Aim of the task »
Copy out the listing exactly.

Supplied entries »
A KEGG organism pathway
Organism: Protaetiibacter larvae (Prokaryotes > Bacteria > Actinomycetota > Protaetiibacter)

[Reaction sequence 1]
1) 5-Phospho-alpha-D-ribose 1-diphosphate <=> 1-(5-Phospho-D-ribosyl)-ATP. 1-(5-Phospho-D-ribosyl)-ATP + Diphosphate <=> ATP + 5-Phospho-alpha-D-ribose 1-diphosphate (R01071, EC 2.4.2.17). Catalysed by ATP phosphoribosyltransferase: FLP23_08870.
2) 1-(5-Phospho-D-ribosyl)-ATP => Phosphoribosyl-AMP. 1-(5-Phospho-D-ribosyl)-ATP + H2O <=> Phosphoribosyl-AMP + Diphosphate (R04035, EC 3.6.1.31). Catalysed by phosphoribosyl-ATP pyrophosphohydrolase: FLP23_08875.
3) Phosphoribosyl-AMP => 5-(5-Phospho-D-ribosylaminoformimino)-1-(5-phosphoribosyl)-imidazole-4-carboxamide. Phosphoribosyl-AMP + H2O <=> 5-(5-Phospho-D-ribosylaminoformimino)-1-(5-phosphoribosyl)-imidazole-4-carboxamide (R04037, EC 3.5.4.19). Catalysed by phosphoribosyl-AMP cyclohydrolase: hisI (FLP23_08860).
4) 5-(5-Phospho-D-ribosylaminoformimino)-1-(5-phosphoribosyl)-imidazole-4-carboxamide <=> N-(5'-Phospho-D-1'-ribulosylformimino)-5-amino-1-(5''-phospho-D-ribosyl)-4-imidazolecarboxamide (R04640, EC 5.3.1.16). Catalysed by phosphoribosyl isomerase A: priA (FLP23_07595).
5) N-(5'-Phospho-D-1'-ribulosylformimino)-5-amino-1-(5''-phospho-D-ribosyl)-4-imidazolecarboxamide => D-erythro-1-(Imidazol-4-yl)glycerol 3-phosphate. N-(5'-Phospho-D-1'-ribulosylformimino)-5-amino-1-(5''-phospho-D-ribosyl)-4-imidazolecarboxamide + L-Glutamine <=> D-erythro-1-(Imidazol-4-yl)glycerol 3-phosphate + 1-(5'-Phosphoribosyl)-5-amino-4-imidazolecarboxamide + L-Glutamate (R04558, EC 4.3.2.10). Catalysed by imidazole glycerol-phosphate synthase subunit HisF: hisF (FLP23_08865); imidazole glycerol-phosphate synthase subunit HisH: hisH (FLP23_07590).
6) D-erythro-1-(Imidazol-4-yl)glycerol 3-phosphate => 3-(Imidazol-4-yl)-2-oxopropyl phosphate. D-erythro-1-(Imidazol-4-yl)glycerol 3-phosphate <=> 3-(Imidazol-4-yl)-2-oxopropyl phosphate + H2O (R03457, EC 4.2.1.19). Catalysed by imidazoleglycerol-phosphate dehydratase: hisB (FLP23_07585).
7) 3-(Imidazol-4-yl)-2-oxopropyl phosphate <=> L-Histidinol phosphate. L-Histidinol phosphate + 2-Oxoglutarate <=> 3-(Imidazol-4-yl)-2-oxopropyl phosphate + L-Glutamate (R03243, EC 2.6.1.9). Catalysed by histidinol-phosphate aminotransferase: FLP23_02705, FLP23_07580.
8) L-Histidinol phosphate => L-Histidinol. L-Histidinol phosphate + H2O <=> L-Histidinol + Orthophosphate (R03013, EC 3.1.3.15). Catalysed by histidinol-phosphatase: FLP23_10740.
9) L-Histidinol => L-Histidinal. L-Histidinol + NAD+ <=> L-Histidinal + NADH + H+ (R03012, EC 1.1.1.23). Catalysed by histidinol dehydrogenase: hisD (FLP23_08185).
10) L-Histidinal => L-Histidine. L-Histidinal + H2O + NAD+ <=> L-Histidine + NADH + H+ (R01163, EC 1.1.1.23). Catalysed by histidinol dehydrogenase: hisD.

[Further reactions]
  Imidazole-4-acetaldehyde => Imidazole-4-acetate. Imidazole-4-acetaldehyde + NAD+ + H2O <=> Imidazole-4-acetate + NADH + H+ (R04065, EC 1.2.1.3). Catalysed by aldehyde dehydrogenase (NAD+): FLP23_10005.

Name of this pathway: Histidine metabolism - Protaetiibacter larvae
KEGG pathway lyk00340
Class: Metabolism > Amino acid metabolism

[Modules complete in this genome]
  Histidine biosynthesis, PRPP => histidine (M00026)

Result of the task »
A KEGG organism pathway
Organism: Protaetiibacter larvae (Prokaryotes > Bacteria > Actinomycetota > Protaetiibacter)

[Reaction sequence 1]
1) 5-Phospho-alpha-D-ribose 1-diphosphate <=> 1-(5-Phospho-D-ribosyl)-ATP. 1-(5-Phospho-D-ribosyl)-ATP + Diphosphate <=> ATP + 5-Phospho-alpha-D-ribose 1-diphosphate (R01071, EC 2.4.2.17). Catalysed by ATP phosphoribosyltransferase: FLP23_08870.
2) 1-(5-Phospho-D-ribosyl)-ATP => Phosphoribosyl-AMP. 1-(5-Phospho-D-ribosyl)-ATP + H2O <=> Phosphoribosyl-AMP + Diphosphate (R04035, EC 3.6.1.31). Catalysed by phosphoribosyl-ATP pyrophosphohydrolase: FLP23_08875.
3) Phosphoribosyl-AMP => 5-(5-Phospho-D-ribosylaminoformimino)-1-(5-phosphoribosyl)-imidazole-4-carboxamide. Phosphoribosyl-AMP + H2O <=> 5-(5-Phospho-D-ribosylaminoformimino)-1-(5-phosphoribosyl)-imidazole-4-carboxamide (R04037, EC 3.5.4.19). Catalysed by phosphoribosyl-AMP cyclohydrolase: hisI (FLP23_08860).
4) 5-(5-Phospho-D-ribosylaminoformimino)-1-(5-phosphoribosyl)-imidazole-4-carboxamide <=> N-(5'-Phospho-D-1'-ribulosylformimino)-5-amino-1-(5''-phospho-D-ribosyl)-4-imidazolecarboxamide (R04640, EC 5.3.1.16). Catalysed by phosphoribosyl isomerase A: priA (FLP23_07595).
5) N-(5'-Phospho-D-1'-ribulosylformimino)-5-amino-1-(5''-phospho-D-ribosyl)-4-imidazolecarboxamide => D-erythro-1-(Imidazol-4-yl)glycerol 3-phosphate. N-(5'-Phospho-D-1'-ribulosylformimino)-5-amino-1-(5''-phospho-D-ribosyl)-4-imidazolecarboxamide + L-Glutamine <=> D-erythro-1-(Imidazol-4-yl)glycerol 3-phosphate + 1-(5'-Phosphoribosyl)-5-amino-4-imidazolecarboxamide + L-Glutamate (R04558, EC 4.3.2.10). Catalysed by imidazole glycerol-phosphate synthase subunit HisF: hisF (FLP23_08865); imidazole glycerol-phosphate synthase subunit HisH: hisH (FLP23_07590).
6) D-erythro-1-(Imidazol-4-yl)glycerol 3-phosphate => 3-(Imidazol-4-yl)-2-oxopropyl phosphate. D-erythro-1-(Imidazol-4-yl)glycerol 3-phosphate <=> 3-(Imidazol-4-yl)-2-oxopropyl phosphate + H2O (R03457, EC 4.2.1.19). Catalysed by imidazoleglycerol-phosphate dehydratase: hisB (FLP23_07585).
7) 3-(Imidazol-4-yl)-2-oxopropyl phosphate <=> L-Histidinol phosphate. L-Histidinol phosphate + 2-Oxoglutarate <=> 3-(Imidazol-4-yl)-2-oxopropyl phosphate + L-Glutamate (R03243, EC 2.6.1.9). Catalysed by histidinol-phosphate aminotransferase: FLP23_02705, FLP23_07580.
8) L-Histidinol phosphate => L-Histidinol. L-Histidinol phosphate + H2O <=> L-Histidinol + Orthophosphate (R03013, EC 3.1.3.15). Catalysed by histidinol-phosphatase: FLP23_10740.
9) L-Histidinol => L-Histidinal. L-Histidinol + NAD+ <=> L-Histidinal + NADH + H+ (R03012, EC 1.1.1.23). Catalysed by histidinol dehydrogenase: hisD (FLP23_08185).
10) L-Histidinal => L-Histidine. L-Histidinal + H2O + NAD+ <=> L-Histidine + NADH + H+ (R01163, EC 1.1.1.23). Catalysed by histidinol dehydrogenase: hisD.

[Further reactions]
  Imidazole-4-acetaldehyde => Imidazole-4-acetate. Imidazole-4-acetaldehyde + NAD+ + H2O <=> Imidazole-4-acetate + NADH + H+ (R04065, EC 1.2.1.3). Catalysed by aldehyde dehydrogenase (NAD+): FLP23_10005.

Name of this pathway: Histidine metabolism - Protaetiibacter larvae
KEGG pathway lyk00340
Class: Metabolism > Amino acid metabolism

[Modules complete in this genome]
  Histidine biosynthesis, PRPP => histidine (M00026)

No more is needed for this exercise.